Webmasters

Web Authoring Statistics: The img element

Few surprises with the img element:

src, width, height, border, alt, align, name, hspace, vspace, usemap, title, style, id, class, onclick, onmouseover, onmouseout, valign, ismap, and onload.

It's a popular element; most pages, apparently, have an image somewhere. Most people give at least some of their images dimensions. Specifying the border is common too. Our guess (unverified) is that people are generally turning the border off (historically, images by default have a blue/purple border around them when they are part of a link).

Around three quarters of pages with images have at least one image with an alt attribute.
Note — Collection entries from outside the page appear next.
N-((4-dimethylaminophenyl)methyl)-N-(4-isopropylphenyl)-7-methoxy-1,2,3,4-tetrahydronaphthalen-1-carboxamide
Mus musculus, Comparative Toxicogenomics Database, MeSH C470794

Interactions in context:
- N-((4-dimethylaminophenyl)methyl)-N-(4-isopropylphenyl)-7-methoxy-1,2,3,4-tetrahydronaphthalen-1-carboxamide inhibits the reaction [Trichloroethylene promotes the reaction [C5AR1 protein binds to C5 protein]] (PMID 26095957)
- N-((4-dimethylaminophenyl)methyl)-N-(4-isopropylphenyl)-7-methoxy-1,2,3,4-tetrahydronaphthalen-1-carboxamide inhibits the reaction [Trichloroethylene results in increased expression of IFNG protein] (PMID 26095957)
- N-((4-dimethylaminophenyl)methyl)-N-(4-isopropylphenyl)-7-methoxy-1,2,3,4-tetrahydronaphthalen-1-carboxamide inhibits the reaction [Trichloroethylene results in increased expression of IL2 protein] (PMID 26095957)
- N-((4-dimethylaminophenyl)methyl)-N-(4-isopropylphenyl)-7-methoxy-1,2,3,4-tetrahydronaphthalen-1-carboxamide inhibits the reaction [Trichloroethylene results in increased phosphorylation of MAPK1 protein] (PMID 26095957)
- N-((4-dimethylaminophenyl)methyl)-N-(4-isopropylphenyl)-7-methoxy-1,2,3,4-tetrahydronaphthalen-1-carboxamide inhibits the reaction [Trichloroethylene results in increased phosphorylation of MAPK3 protein] (PMID 26095957)
- N-((4-dimethylaminophenyl)methyl)-N-(4-isopropylphenyl)-7-methoxy-1,2,3,4-tetrahydronaphthalen-1-carboxamide inhibits the reaction [Trichloroethylene results in increased expression of TNF protein] (PMID 26095957)

Effects on cell and tissue processes:
- N-((4-dimethylaminophenyl)methyl)-N-(4-isopropylphenyl)-7-methoxy-1,2,3,4-tetrahydronaphthalen-1-carboxamide inhibits the reaction [Trichloroethylene results in increased cell population proliferation], in Kidney Glomerulus (PMID 26095957)
- N-((4-dimethylaminophenyl)methyl)-N-(4-isopropylphenyl)-7-methoxy-1,2,3,4-tetrahydronaphthalen-1-carboxamide inhibits the reaction [Trichloroethylene results in increased leukocyte migration involved in inflammatory response], in Kidney (PMID 26095957)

Comparatively few pages align their images with the align attribute. (The cynical amongst us concluded from this that most people probably put their images in tables and align the tables instead.) Even fewer give their images the hspace and vspace attributes (non-standard extensions equivalent to CSS margins). The valign attribute is virtually unused.

Image maps are not used on most pages, but they are used. In fact, nearly ten percent of pages in the sample used them, which is quite significant when you stop to think about when you last saw an image map. The numbers here map reasonably closely to the number of pages that use map and area elements, so this isn't a false positive:

usemap on img is used as ofter as name on map and coords, href, and shape on area.

The title attribute enjoys some use. We wonder, though, if, if IE stopped showing the alt attribute as a tooltip, we would see a big increase in the number of pages that used title and a big decrease in the number of pages using the alt attribute.

Something that we found interesting in this data is the relatively low number of pages that use onmouseover and onmouseout. This likely maps quite closely to the number of pages doing image rollovers. It would be interesting to compare the results one would get by segregating pages by the year of their Last-Modified headers, to see if that makes a difference.

Another attribute that is used relatively rarely is ismap. Accessibility evangelism efforts can take from these results that server-side image maps are less of a problem than, say, the use of presentational markup.

Speaking of accessibility, the longdesc attribute did register as one of the top 1000 most-used attributes, but it isn't clear whether those hits were legitimate uses or merely programs being thorough (and useless). The latter is not unheard of; for example the HTML4 DTD says that the default value of the a element's shape attribute is "rect", and so many pages actually explicitly and uselessly say <a href="..." shape="rect">. (You can see from the fact that approximately no pages use the coords attribute with the a element that in fact those cases of shape are indeed all bogus — you can see above that with the area element the coords attribute is used on more pages than shape.)